• **Exercise details**
For this exercise, please find the lines in the entries that include the word "text" and copy them.

• **Dataset excerpts**
Possible Homo sapiens genes, matched automatically to the figure's text: CAD, TLR4, TAAR8, TAAR9, FFAR3, FFAR2, SNAI1, SMAD2, MMP9, LATS1, ACSS2, YAP1, CDH1
Possible Mus musculus genes, matched automatically to the figure's text: Cad, Taar9, Ffar3, Ffar2, Snai1, Smad2, Mmp9, Lats1, Acss2, Yap1, Cdh1

Caption: Representation of the metabolites and related pathways involved in the Epithelial-Mesenchymal transition (EMT) process in cancer. Lipopolysaccharide (LPS) has been shown to promote EMT through the upregulation of transforming growth factor beta-1 (TGFβ-1) and Mothers Against Decapentaplegic Homolog 2/3 (Smad2/3) [] as well through the increased expression of Toll Like Receptor 4 (TLR4) and NF-KB [] in biliary epithelial cells. Conversely, Cadaverine (CAD) can inhibit EMT in breast cancer cell lines through the activation of trace amino acid receptors 8 and 9 (TAAR8/9) modulating the expression of metalloproteinase 9 (MMP9) []. In breast cancer cell lines, inhibition of EMT can be carried out through the metabolic pathway of short chain fatty acids (SCFAs) that activates Free Fatty Acid Receptor 2 (FFAR2), leading to inhibition of the Hippo-Yap pathway and increased expression of adhesion protein E-cadherin, and FFAR3, resulting in mitogen-activated protein kinase (MAPK) signaling inhibition []. Finally, acetate can promote EMT by increasing the expression of the zinc finger protein Snail Family Transcriptional Repressor 1 (SNAI1) and Acyl-CoA Synthetase Short Chain Family Member 2 (ACSS2) in renal carcinoma cells under glucose limitation [].
Paper: Microbiota-Derived Metabolites in Tumor Progression and Metastasis. Tania Rossi, et al. Int J Mol Sci. 2020 Aug;21(16):5786. PMC7460823, F1
Pathway figure: Representation of the metabolites and related pathways involved in the Epithelial-Mesenchymal transition (EMT) process in cancer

• **Written solution**
Possible Homo sapiens genes, matched automatically to the figure's text: CAD, TLR4, TAAR8, TAAR9, FFAR3, FFAR2, SNAI1, SMAD2, MMP9, LATS1, ACSS2, YAP1, CDH1
Possible Mus musculus genes, matched automatically to the figure's text: Cad, Taar9, Ffar3, Ffar2, Snai1, Smad2, Mmp9, Lats1, Acss2, Yap1, Cdh1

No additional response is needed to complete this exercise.